=== Provided data ===
Disease: developmental and epileptic encephalopathy, 49
Species: Homo sapiens
Database: GenCC gene-disease validity submissions
Identifier: MONDO:0015002

Genes (1):
- DENND5A (DENN domain containing 5A): strong (autosomal recessive, Genomics England PanelApp); strong (autosomal recessive, Labcorp Genetics (formerly Invitae)) PMID:27431290 PMID:27866705; strong (autosomal recessive, G2P) PMID:27866705; strong (autosomal recessive, Baylor College of Medicine Research Center) PMID:27431290 PMID:27866705; 1 more
Organism: Homo sapiens
Source: miEAA, NPInter mature

microRNAs (1):
hsa-miR-361-3p

microRNA set: NONHSAG004390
===
For each line above that includes "sapiens", make a copy.

Species: Homo sapiens
Organism: Homo sapiens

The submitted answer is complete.